**REQUIRED ACTION**
Output exactly the lines spanning from the line containing "Reaction: GDP +" to the last line of the entries, inclusive.

[Excerpts from a dataset]
MNXR145104: gdp mannosyl phosphate transferase

Reaction: GDP + (E,E,E,E,E,E,E,Z,Z) decaprenyl mannose phosphate = GDP-alpha-D-mannose + (E,E,E,E,E,E,E,Z,Z) decaprenyl phosphate
Not balanced or not checked.
Compounds:
- GDP (MNXM1103285; chebi:58189), C10H12N5O11P2, charge -3, SMILES NC1=NC2=C(N=CN2[C@@H]2O[C@H](COP(=O)([O-])OP(=O)([O-])[O-])[C@@H](O)[C@H]2O)C(=O)N1
- (E,E,E,E,E,E,E,Z,Z) decaprenyl mannose phosphate (MNXM5384; biggM:decdman1p_tb)
- GDP-alpha-D-mannose (MNXM1104188; chebi:57527), C16H23N5O16P2, charge -2, SMILES NC1=NC2=C(N=CN2[C@@H]2O[C@H](COP(=O)([O-])OP(=O)([O-])O[C@H]3O[C@H](CO)[C@@H](O)[C@H](O)[C@@H]3O)[C@@H](O)[C@H]2O)C(=O)N1
- (E,E,E,E,E,E,E,Z,Z) decaprenyl phosphate (MNXM733080; seedM:cpd15941)

The same reaction in each source database:
- ModelSEED rxn10751 (gdp mannosyl phosphate transferase; GMT1): GDP-mannose + (E,E,E,E,E,E,E,Z,Z) decaprenyl phosphate = GDP + (E,E,E,E,E,E,E,Z,Z) decaprenyl mannose phosphate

**EXERCISE ANSWER**
Reaction: GDP + (E,E,E,E,E,E,E,Z,Z) decaprenyl mannose phosphate = GDP-alpha-D-mannose + (E,E,E,E,E,E,E,Z,Z) decaprenyl phosphate
Not balanced or not checked.
Compounds:
- GDP (MNXM1103285; chebi:58189), C10H12N5O11P2, charge -3, SMILES NC1=NC2=C(N=CN2[C@@H]2O[C@H](COP(=O)([O-])OP(=O)([O-])[O-])[C@@H](O)[C@H]2O)C(=O)N1
- (E,E,E,E,E,E,E,Z,Z) decaprenyl mannose phosphate (MNXM5384; biggM:decdman1p_tb)
- GDP-alpha-D-mannose (MNXM1104188; chebi:57527), C16H23N5O16P2, charge -2, SMILES NC1=NC2=C(N=CN2[C@@H]2O[C@H](COP(=O)([O-])OP(=O)([O-])O[C@H]3O[C@H](CO)[C@@H](O)[C@H](O)[C@@H]3O)[C@@H](O)[C@H]2O)C(=O)N1
- (E,E,E,E,E,E,E,Z,Z) decaprenyl phosphate (MNXM733080; seedM:cpd15941)

The same reaction in each source database:
- ModelSEED rxn10751 (gdp mannosyl phosphate transferase; GMT1): GDP-mannose + (E,E,E,E,E,E,E,Z,Z) decaprenyl phosphate = GDP + (E,E,E,E,E,E,E,Z,Z) decaprenyl mannose phosphate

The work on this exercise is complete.